_INPUT DATA:_
Fatty Acid Metabolism in an organism or community that the file does not name
Subsystem of lane122s000600_bin.5.s (franciscozorrilla/soil_auxo), a genome-scale metabolic model of an organism or community that the file does not name. It holds 8 reactions and 1 gene.
The model file names no subsystems; reactions are grouped by the subsystem or pathway that their identifiers have in BiGG, VMH, KEGG or MetaCyc.

1. FAO11
   ATP + 8 CoA + 6 FAD + 7 H2O + Hexadecenoate (n-C16:1) + 7 NAD+ → 8 Acetyl-CoA + AMP + 6 FADH2 + 7 H+ + 7 NADH + Diphosphate  (cytosol)
   MetaNetX MNXR99247

2. Fatty acid synthase  n C80   lumped reaction, EC 2.3.1.85
   Acetyl-CoA + 8 H+ + 3 Malonyl CoA + 6 NADPH → 3 CO2 + 4 CoA + 2 H2O + 6 NADP+ + Octanoate (n-C8:0)  (cytosol)
   Genes: NODE_568_length_1903_cov_1_193319_2
   MetaNetX MNXR99416

3. Fatty acid synthase  n C100, EC 2.3.1.85
   3 H+ + Malonyl CoA + 2 NADPH + Octanoate (n-C8:0) → CO2 + CoA + Decanoate (n-C10:0) + H2O + 2 NADP+  (cytosol)
   Genes: NODE_568_length_1903_cov_1_193319_2
   MetaNetX MNXR99382

4. Fatty acid synthase  n C120, EC 2.3.1.85
   Decanoate (n-C10:0) + 3 H+ + Malonyl CoA + 2 NADPH → CO2 + CoA + Dodecanoate (n-C12:0) + H2O + 2 NADP+  (cytosol)
   Genes: NODE_568_length_1903_cov_1_193319_2
   MetaNetX MNXR99386

5. Fatty acid synthase  n C140, EC 2.3.1.85
   Dodecanoate (n-C12:0) + 3 H+ + Malonyl CoA + 2 NADPH → CO2 + CoA + H2O + 2 NADP+ + Tetradecanoate (n-C14:0)  (cytosol)
   Genes: NODE_568_length_1903_cov_1_193319_2
   MetaNetX MNXR99390

6. Fatty acid synthase  n C160, EC 2.3.1.85
   3 H+ + Malonyl CoA + 2 NADPH + Tetradecanoate (n-C14:0) → CO2 + CoA + H2O + Hexadecanoate (n-C16:0) + 2 NADP+  (cytosol)
   Genes: NODE_568_length_1903_cov_1_193319_2
   MetaNetX MNXR99396

7. Fatty acid synthase  n C180, EC 2.3.1.85
   3 H+ + Hexadecanoate (n-C16:0) + Malonyl CoA + 2 NADPH → CO2 + CoA + H2O + 2 NADP+ + Octadecanoate (n-C18:0)  (cytosol)
   Genes: NODE_568_length_1903_cov_1_193319_2
   MetaNetX MNXR99402

8. Fatty acid oxidation (octadecanoate)
   ATP + 9 CoA + 8 FAD + 8 H2O + 8 NAD+ + Octadecanoate (n-C18:0) → 9 Acetyl-CoA + AMP + 8 FADH2 + 8 H+ + 8 NADH + Diphosphate  (cytosol)
   MetaNetX MNXR99259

_REQUIRED ACTION:_ How many of the lines above contain the string "Dodecanoate"? Give the count alone.

_EXERCISE OUTPUT:_ 2